BRIEF DESCRIPTION OF THE DRAWINGS
[0031] Various embodiments of this disclosure that are proposed as
examples will be described in detail with reference to the
following figures, and wherein:
[0032] FIG. 1 illustrates locations of spatial candidates and
temporal candidates for constructing a candidate set for Inter
mode, Skip mode, or Merge mode defined in the HEVC standard.
[0033] FIG. 2 illustrates an example of deriving a combined
bi-predictive motion candidate from two existing uni-directional
motion candidates already existed in a candidate set.

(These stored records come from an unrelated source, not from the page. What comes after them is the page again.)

Organism: Aspergillus nidulans FGSC A4
Source: Gene Ontology annotations
Aspect: molecular function
Evidence codes: IBA biological aspect of ancestor

Genes annotated directly (1):
- pkaR: enables, IBA

GO term: protein kinase A catalytic subunit binding
Binding to one or both of the catalytic subunits of protein kinase A.
Identifier: GO:0034236
Synonyms: PKA catalytic subunit binding
Parent terms: is a protein kinase binding; is a protein kinase A binding
ZNF587B (zinc finger protein 587B)
Homo sapiens, ChEA3 tissue library, prostate

Content: genes co-expressed with the factor in samples of this tissue

Co-expressed genes (300):
ZNF814, SHPRH, ZNF562, TVP23C, GK5, ZNF587, NPIPB4, AC092881.1, ZNF841, ARID1B, SMAD2, ATXN3, N4BP2L2, ZNF586, LRRTM2, ZNF493, NKTR, CFLAR, ZNF875, PAPPA, NOTCH2NLA, PBOV1, MPV17L, ARL17B, INTS6,
HOOK3, ZNF552, CCDC125, PHC3, SMG1, ZNF417, AKR1B15, AGO3, STAG3, INO80D, CATSPER2, RP11-437B10.1, ZNF33A, MDM4, ZNF891, AC073333.1, AC009060.1, ENOSF1, SMG1P7, RP11-124L9.2, RP11-347C12.1, POU5F2, RP11-188C12.2, REV3L, ERVW-1,
RGPD5, CARINH, RGPD6, LRP2BP, MBD5, PFN1P2, FARP1, TAB3, RP11-1023L17.1, CSPG4P12, POLR2J3, ZNF26, MLYCD, AL136097.1, RBM47, RP11-226E21.4, TET2, B4GALNT2, TAS2R30, LHFPL5, SLC22A5, PRSS48, SPATA31G1, SMG1P1, MPDZ,
UBN2, ZNF577, HLA-DQA1, MFSD1P1, RP11-274B21.1, WDR27, EXOSC6, ZNF507, DDX17, ANKRD36, DPY19L3, AMN1, TNRC6B, ACOT11, LRRN3, RP11-1264N5.1, MED28, GTF2IRD2, ZNF506, FGF13, FAM241A, ZFP14, PLEKHA5, LRCH3, CC2D2A,
WTIP, ZBTB20, NME9, GCC2, FBXL20, CNKSR3, PSMG4, ZNF667, ZNF233, SECISBP2, RP11-10O17.1, DIP2C-AS1, ZNF333, ABCA5, ZNF621, AAK1, ABI2, SPDYE16, HSPD1P11, SLC25A27, AC074141.3, LRRC37A3, HELB, PDE6A, REL,
ZNF445, LPP, UTRN, ZNF431, AC109486.1, BAZ2B, GOLGA2P5, TSHZ2, UNC80, ANKLE1, OLA1P3, SLC27A5, CPLANE1, OGG1, C12orf76, SPDYA, TIGD1, AP000347.2, AL023806.1, ZNF708, RORA, CYB5R4, CFAP70, NEDD4, ZNF571,
GOLGB1, FAM221A, ZNF277, TXLNGY, CEP43, GPATCH2L, TEX9, RP11-9J18.1, KLRD1, ZNF470, ALG11, ZNF432, CFAP44, PLA2R1, BRWD1, SMG1P3, NOPCHAP1, FAM47E, RUFY3, DPY19L2P2, UBAP1L, USF3, AC010240.2, CA5B, ARIH1,
ATXN1, ICA1L, ZNF440, DYNAP, CLN5, PCDHGA8, ZNF559-ZNF177, TSSC2, ACSM2A, THADA, WDR93, MYO9A, SPATA6L, GOLGA4, ATXN7, ELK4, ZMAT1, KYNU, ZNF483, ZNF793, ZNF549, ZNF528, SPDYE10, SORBS2, APOL4,
ZNF519, RSKR, NIBAN3, BRAF, TTC3, KANSL1, AL596220.1, GRK3, ARHGEF38, NPAP1, BBIP1, ZNF224, C4BPB, SLC60A2, AF111168.1, ALPK1, AC017081.1, AC017081.3, POC1B, AC006116.20, ZNF37BP, ZNF283, COA1, FAM227A, ZNF551,
MYORG, CDKL5, ATXN2, KRABD5, CRYBB2P1, UNC5C, RP11-22B10.3, SPDYE15, C2CD3, ZNF33B, CCSER1, ECHDC2, RP11-455G16.1, ZNF235, WDPCP, OGT, DMAC2L, AHI1, ZNF37A, ZNF280D, FSIP2, MRTFB, ZNF439, NFIB, ATP9B,
RPAP2, TMEM212, MAGI2, ZNF790, FBXL2, ABCA9, ZSCAN30, CHD2, ARL17A, EFCAB13, HERC2P9, C8orf34, LONRF2, RGPD8, PIAS2, GPR18, RP11-667K14.8, SLC35E3, TYW5, BMS1P1, YAF2, TTC7B, BLTP1, PRR34, PARD3B,
ALG13, EFHC1, ALMS1, ASPA, CECR7, KANSL1L, PCSK7, ATM, VMP1, KLF8, STK33, CACNB4, GALR1, AFF1, RASGEF1B, TPH2, ACSM2B, KIR3DX1, LINC02898, RALGAPA1, TCAF2, KLHL6, SBF2, SYTL4, ZNF354B
Organism: Homo sapiens
Source: miEAA, miRPathDB GO Biological process mature

microRNAs (1):
hsa-miR-9-5p

microRNA set: carnitine transport
Organism: Caenorhabditis elegans
Source: Alliance of Genome Resources disease annotations
Evidence codes: IEA electronic annotation

Associated genes (1):
- C06C3.3 (Doublecortin domain-containing protein): implicated via orthology, IEA based on DCDC2 (Hsa)

Disease: nephronophthisis 19
A nephronophthisis that has material basis in homozygous or compound heterozygous mutation in the DCDC2 gene on chromosome 6p22.
Identifier: DOID:0111126
Synonyms: NPHP19
Parent terms: is a nephronophthisis
Gene list: long-term memory
Species: Homo sapiens
Database: Harmonizome dataset GO Biological Process Annotations 2023
Description: The memory process that deals with the storage, retrieval and modification of information a long time (typically weeks, months or years) after receiving that information. This type of memory is typically dependent on gene transcription regulated by second messenger activation. (Gene Ontology, GO_0007616)
Link: http://amigo.geneontology.org/amigo/term/GO_0007616
Set type: biological process
Association: gene-biological process associations from curated gene annotations
Measurement: association by literature curation

Genes (21):
- NFATC4 (nuclear factor of activated T cells 4)
- CAMK2N1 (calcium/calmodulin dependent protein kinase II inhibitor 1)
- PJA2 (praja ring finger ubiquitin ligase 2)
- CPEB3 (cytoplasmic polyadenylation element binding protein 3)
- SLC2A4 (solute carrier family 2 member 4)
- CAMK4 (calcium/calmodulin dependent protein kinase IV)
- NTF4 (neurotrophin 4)
- EIF2AK4 (eukaryotic translation initiation factor 2 alpha kinase 4)
- PRNP (prion protein (Kanno blood group))
- LRCH4 (leucine rich repeats and calponin homology domain containing 4)
- SGK1 (serum/glucocorticoid regulated kinase 1)
- APOE (apolipoprotein E)
- LRRC66 (leucine rich repeat containing 66)
- LDLR (low density lipoprotein receptor)
- NPAS4 (neuronal PAS domain protein 4)
- RASGRF1 (Ras protein specific guanine nucleotide releasing factor 1)
- NOL3 (nucleolar protein 3)
- SHANK1 (SH3 and multiple ankyrin repeat domains 1)
- CALB1 (calbindin 1)
- KAT2A (lysine acetyltransferase 2A)
- RGS14 (regulator of G protein signaling 14)
# increased airway responsiveness

Organism: Mus musculus (genes given as human orthologs)
Source: Harmonizome dataset MPO Gene-Phenotype Associations
Set type: phenotype
Association: gene-phenotype associations from phenotyping studies of knockout mice
Measurement: association by various assays depending on phenotype

Genes (14):
- AQP5 (aquaporin 5)
- SPRED1 (sprouty related EVH1 domain containing 1)
- IL4R (interleukin 4 receptor)
- C5 (complement C5)
- ITGA9 (integrin subunit alpha 9)
- LPAR2 (lysophosphatidic acid receptor 2)
- GRK5 (G protein-coupled receptor kinase 5)
- SSTR4 (somatostatin receptor 4)
- TACR1 (tachykinin receptor 1)
- IFNG (interferon gamma)
- TBX21 (T-box transcription factor 21)
- CCR3 (C-C motif chemokine receptor 3)
- RUNX3 (RUNX family transcription factor 3)
- ICAM2 (intercellular adhesion molecule 2)

Link: http://www.informatics.jax.org/searches/Phat.cgi?id=MP:0001952
Proteins Involved in Hyperprolactinemia
Homo sapiens, Enrichr library Elsevier Pathway Collection

Set type: genes taking part in a curated pathway
Resource: http://www.transgene.ru/disease-pathways/

Genes (20):
- ACE (angiotensin I converting enzyme)
- CRH (corticotropin releasing hormone)
- CSH1 (chorionic somatomammotropin hormone 1)
- DRD1 (dopamine receptor D1)
- DRD2 (dopamine receptor D2)
- GAL (galanin and GMAP prepropeptide)
- GH1 (growth hormone 1)
- GNRH1 (gonadotropin releasing hormone 1)
- GRM2 (glutamate metabotropic receptor 2)
- GRM3 (glutamate metabotropic receptor 3)
- KISS1 (KiSS-1 metastasis suppressor)
- LIF (LIF interleukin 6 family cytokine)
- PENK (proenkephalin)
- PRL (prolactin)
- RAMP2 (receptor activity modifying protein 2)
- STAT5B (signal transducer and activator of transcription 5B)
- TAC1 (tachykinin precursor 1)
- TH (tyrosine hydroxylase)
- TRH (thyrotropin releasing hormone)
- VIP (vasoactive intestinal peptide)
Organism: Homo sapiens
Source: Rat Genome Database disease ontology annotations
Evidence codes: EXP inferred from experiment; IAGP association of genotype and phenotype; IMP mutant phenotype; ISO sequence orthology

Genes annotated directly (1):
- VDR (vitamin D receptor): EXP from CTD; IAGP from ClinVar; IAGP from OMIM; 13 more | treatment, IMP PMID:24693968; ISO PMID:32231239

Disease: vitamin D-dependent rickets type 2A
A vitamin D-dependent rickets that is characterized by abnormally high levels of calcitriol and that has material basis in mutation in the gene encoding the vitamin D receptor (VDR) on chromosome 12q.
Identifier: DOID:0080884
Synonyms: generalized resistance to 1,25-dihydroxyvitamin D; HVDRR; hypocalcemic vitamin D-resistant rickets; PDDR IIA; Pseudovitamin D-Deficiency, Type IIA; rickets-alopecia syndrome
Parent terms: is a autosomal recessive disease; is a vitamin D-dependent rickets
Structure: presumptive tegula
Species: Drosophila melanogaster
Database: Alliance of Genome Resources curated wild-type expression
Description: Region of the wing disc that will develop into the tegula.
Identifier: FBbt:00084730
Parent terms: is a anlage; is a cuboidal/columnar epithelium; part of wing hinge primordium

Genes expressed here (5):
- wg (wingless): (wandering third instar larval stage, in situ reporter) PMID:10704395
- ara (araucan): (third instar larval stage, RNA in situ) PMID:8620542
- caup (caupolican): (third instar larval stage, RNA in situ) PMID:8620542
- Ten-m (Tenascin major): (wandering third instar larval stage, immunohistochemistry) PMID:9142491
- klu (klumpfuss): (third instar larval stage, in situ reporter) PMID:9272953
ZFP3 (ZFP3 zinc finger protein)
Homo sapiens, ChEA3 tissue library, osteoblast

Content: genes co-expressed with the factor in samples of this tissue

Co-expressed genes (300):
ZNF662, OGA, ZFP28, RALGAPB, RIMKLB, NEO1, PTPN21, SIPA1L1, ANXA9, ZNF615, PCDHGA2, ZC3H12B, PLEKHG4, ZNF671, OR2C3, CLCC1, ZNF135, SPIN3, MR1, KIF3A, ACOX2, EXOC6B, SAMD9L, KIAA0232, PCDHGA7,
ZNF10, ZKSCAN8, PIGZ, IGLV5-52, SOS1, HEG1, SLC23A2, ZNF449, LATS1, HIVEP1, NAALADL2, MFAP5, PREPL, DAG1, BMPR2, SGMS2, TAB3, SLC9A6, FBXL17, HCG9P5, ZNF224, MYO6, SLC9A5, ZDHHC17, SEL1L,
HYCC2, ANKRD6, RP11-295P9.13, FAM8A1, GOLGA6L5P, ZNF441, FKTN, BTN2A3P, ZNF329, DOP1A, RNF103, CROT, FAM13B, PEAK1, MYSM1, AHCYL2, KIAA1671, USP25, OVGP1, FAM20B, ZNF189, ADD3, YTHDC2, ZNF45, DSTNP1,
CALHM5, FNBP4, LRSAM1, ATP11B, NAPEPLD, CTD-2623N2.3, RP11-611L7.2, RAB3GAP1, TEAD1, FBXO11, TJP1, ZNF300, OTUD4, MIA3, ZMAT3, SCAF11, PIGK, SESTD1, SOS2, ZNF354C, SLC30A4, AF011889.5, C21orf140, ITGBL1, ADAMTS10,
SLC4A4, PRKAR1A, TBC1D3P5, HERC2P10, RAPH1, RCAN2, PPIEL, BRD10, RP11-266K4.1, RBP5, NAP1L3, MDGA1, CCPG1, RABGEF1, IDS, MEGF9, SLC35F4, WDR26, KLHDC9, ITFG1, SLC12A1, DSTYK, SEC24B, CEACAM19, AFTPH,
ATRN, SERAC1, PKD2, GAB1, ZNF134, IQSEC1, LANCL1, ZNF655, TMED10, ZNF502, FEZ1, MAN1A2, PTPRM, DCAF5, GON4L, AKAP11, TMEM50B, ACAD11, RNF19A, ARHGEF37, ETFDH, ZNF248, SLC30A1, DIPK1A, MAN2A2,
AC009120.3, GALNT1, MAP9, RNF146, ARMCX4, TSSK4, ZNF664, SAXO4, PAFAH1B1, PON2, DLX6, ZNF577, UBXN4, DCAF8, ZNF621, INPP4A, CPNE3, SYNJ1, BICRAL, ZNF559, RP11-585F1.6, ZNF287, LPGAT1, GABRE, HMGB3P20,
LRRC37BP1, METTL14, VPS13A, LIMA1, ERCC6, GLT8D1, AFAP1, TRAPPC11, CMKLR1, ZNF558, PHKB, HEATR5A, ZBTB11, EMC2, GOLM2, ARID4B, CYP2E1, FBXO3, ZFP62, NEK7, AC005077.14, VPS36, CALD1, PLEKHA8, GPR107,
UBE2FP3, PCDHGB3, SMIM14, PCDHGB1, CD27, STK38, ZMYND11, ZNF154, SLC38A2, FBXW2, FZD7, ZFC3H1, FSTL1, ZNF641, TLR1, MBP, ZNF418, MYLK4, CRYZP1, COL8A2, IFNAR1, ZNF44, RP3-425C14.6, ZNF846, PARVA,
RP1-290F12.3, RBAK, THEM5, MARCHF6, ZNF582, PPM1A, HGSNAT, FCHSD2, FGF14, RP11-219A15.1, EXD2, NF1, BMI1, ZHX1, SLC44A2, LONP2, TBC1D19, SLC39A10, ZFP90, SUN1, TP53INP1, GLS, TIGD7, ZNF454, NAB1,
C6orf89, RP11-141C7.2, FEM1B, ATP6AP2, TMEM47, RAB30, WNK1, TGFBR1, KRT16, PJVK, CCN2, ZKSCAN1, CAMSAP2, GS1-124K5.10, BRAF, PCDHB13, RANBP9, NFAT5, CTTNBP2NL, KLF8, CCNT2, OCLM, ZNF112, FHIP2A, EXOG,
BACE1, ADCY6, CYP1B1, HCFC2, TTBK2, GLIS2, RNPC3, TRAM1, GRAMD2B, POLK, TBCEL, ABHD13, ABI2, GTF2I, RGL4, CCDC146, SPTAN1, TMEM168, ZNF12, UBN2, RAB2B, ZDHHC21, ZNF607, ZNF41, MMAA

[0034] FIG. 3 illustrates locations of some adjacent and
non-adjacent Merge candidates for construction of a Merge candidate
set for a current block.
[0035] FIG. 4 illustrates an example of determining sub-block
motion vectors for sub-blocks of a current PU according to the
SbTMVP coding tool.
[0036] FIG. 5 illustrates an example of determining a Merge
candidate for a CU split into four sub-blocks according to the
STMVP coding tool.
[0037] FIG. 6A illustrates an exemplary simplified affine transform
motion compensation prediction applied in JEM-3.0.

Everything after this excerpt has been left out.